** Aim of the exercise **
Hunt for the word "transducer" across the entries below, copying each line that holds it.

** Records drawn from a dataset **
Candidate Homo sapiens genes, from OCR of the figure and alias matching: EGF, EGFR, GRB2

Caption: Molecular mechanisms through the Epidermal Growth Factor Receptor pathway. This figure shows EGFR ligands binding with their receptor and triggering mechanisms toward downstream intracellular signaling throughout the PLCγ, PI3K, Ras/Raf/MEK/ERK, STATs pathways leading to proliferation, metastasis, autocrine feedback, and survival (Adapted from reference 7 with permission). EGFR: Epidermal growth factor receptor; Shc: Src homologous and collagen protein; PCL-γ: Phospholipase Cγ; PI3K: Phosphatidylinositol 3-kinase; STATs: Signal transducer and activator of transcriptions; PKC: Protein kinase C; Grb2: Growth factor receptor bound protein 2; SOS: Guanine nucleotide exchange factor sos; MAPK:mitogen-activated protein kinase
Paper: Epidermal growth factor receptor and K-Ras in non-small cell lung cancer-molecular pathways involved and targeted therapies. Ramon Andrade de Mello, et al. World J Clin Oncol. 2011 Nov 10;2(11):367-376. PMC3215775, F1
Pathway figure: Molecular mechanisms through the Epidermal Growth Factor Receptor pathway
Curated chemical-gene interactions, Comparative Toxicogenomics Database
Organism: Canis lupus familiaris

Effects on cell and tissue processes:
- the compound results in increased cell death, in Liver, Hepatocytes (PMID 25660481)
- the compound affects cell growth, in Bone Marrow, Mesoderm, Enterocytes, Cells, Cultured (PMID 25976427)
- the compound affects cell growth, in Bone Marrow, Mesoderm, Stem Cells, Cells, Cultured (PMID 25976427)
- the compound results in decreased cell population proliferation, in Kidney Tubules, Proximal, Cells, Cultured (PMID 25458622)

Compound: cinnamon oil, bark (MeSH C510046)
A KEGG ortholog group

## Reactions catalysed
- Leukotriene A4 + Glutathione <=> Leukotriene C4 (R03059)

## Pathways
- Arachidonic acid metabolism (map00590)
- Metabolic pathways (map01100)

## Diseases
- Leukotriene C4 synthase deficiency (H02284)

## Functional classification
- Enzymes > 4. Lyases > 4.4  Carbon-sulfur lyases > 4.4.1  Carbon-sulfur lyases (only sub-subclass identified to date) > 4.4.1.20  this ortholog

This ortholog is leukotriene-C4 synthase.
KEGG ortholog K00807
Symbol: LTC4S
EC: 4.4.1.20

## Genes in model organisms
- Homo sapiens (human): LTC4S
- Mus musculus (house mouse): Ltc4s
- Rattus norvegicus (rat): Ltc4s
- Danio rerio (zebrafish): ltc4s

## Cross-references
- GO: 0004464

## References
- Penrose JF et al. Molecular cloning of the gene for human leukotriene C4 synthase. Organization, nucleotide sequence, and chromosomal localization to 5q35. J Biol Chem 271:11356-61 (1996) PMID:8626689
# hsa-miR-16-1*
Organism: Homo sapiens
Identifier: MIMAT0004489

Regulation collected from pathway and interaction resources:
1. MYC (Myc proto-oncogene protein) represses transcription of hsa-miR-16-1* [TransmiR; PMID 18066065, 19211792]
2. E2F1 (Transcription factor E2F1) induces transcription of hsa-miR-16-1* [TransmiR; PMID 21454377]
3. PAX5 (Paired box protein Pax-5) represses transcription of hsa-miR-16-1* [TransmiR; PMID 23995789]
4. REPIN1 (DNA-binding protein REPIN1) represses transcription of hsa-miR-16-1* [TransmiR; PMID 24285725]
5. STAT3 (Signal transducer and activator of transcription 3) induces transcription of hsa-miR-16-1* [TransmiR; PMID 23725032]
6. TP53 (Cellular tumor antigen p53) induces transcription of hsa-miR-16-1* [TransmiR; PMID 21205967]
MNXR162401: reaction in the MetaNetX namespace

Reaction: Phosphatidylglycerophosphate ditetradecanoyl + H2O = Phosphatidylglycerol ditetradecanoyl + phosphate
Not balanced or not checked.
Compounds:
- Phosphatidylglycerophosphate ditetradecanoyl (MNXM1093960; biggM:pgpditetdec)
- H2O (WATER; mnx:WATER), H2O, charge 0, SMILES [H]O[H]
- Phosphatidylglycerol ditetradecanoyl (MNXM1093980; biggM:phosglcditetdec)
- phosphate (MNXM9; chebi:43474), HO4P, charge -2, SMILES [H]OP(=O)([O-])[O-]

The same reaction in each source database:
- BiGG PTDGT: H+ + Phosphate + Phosphatidylglycerol ditetradecanoyl = H2O H2O + Phosphatidylglycerophosphate ditetradecanoyl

** Output for this task **
Caption: Molecular mechanisms through the Epidermal Growth Factor Receptor pathway. This figure shows EGFR ligands binding with their receptor and triggering mechanisms toward downstream intracellular signaling throughout the PLCγ, PI3K, Ras/Raf/MEK/ERK, STATs pathways leading to proliferation, metastasis, autocrine feedback, and survival (Adapted from reference 7 with permission). EGFR: Epidermal growth factor receptor; Shc: Src homologous and collagen protein; PCL-γ: Phospholipase Cγ; PI3K: Phosphatidylinositol 3-kinase; STATs: Signal transducer and activator of transcriptions; PKC: Protein kinase C; Grb2: Growth factor receptor bound protein 2; SOS: Guanine nucleotide exchange factor sos; MAPK:mitogen-activated protein kinase
5. STAT3 (Signal transducer and activator of transcription 3) induces transcription of hsa-miR-16-1* [TransmiR; PMID 23725032]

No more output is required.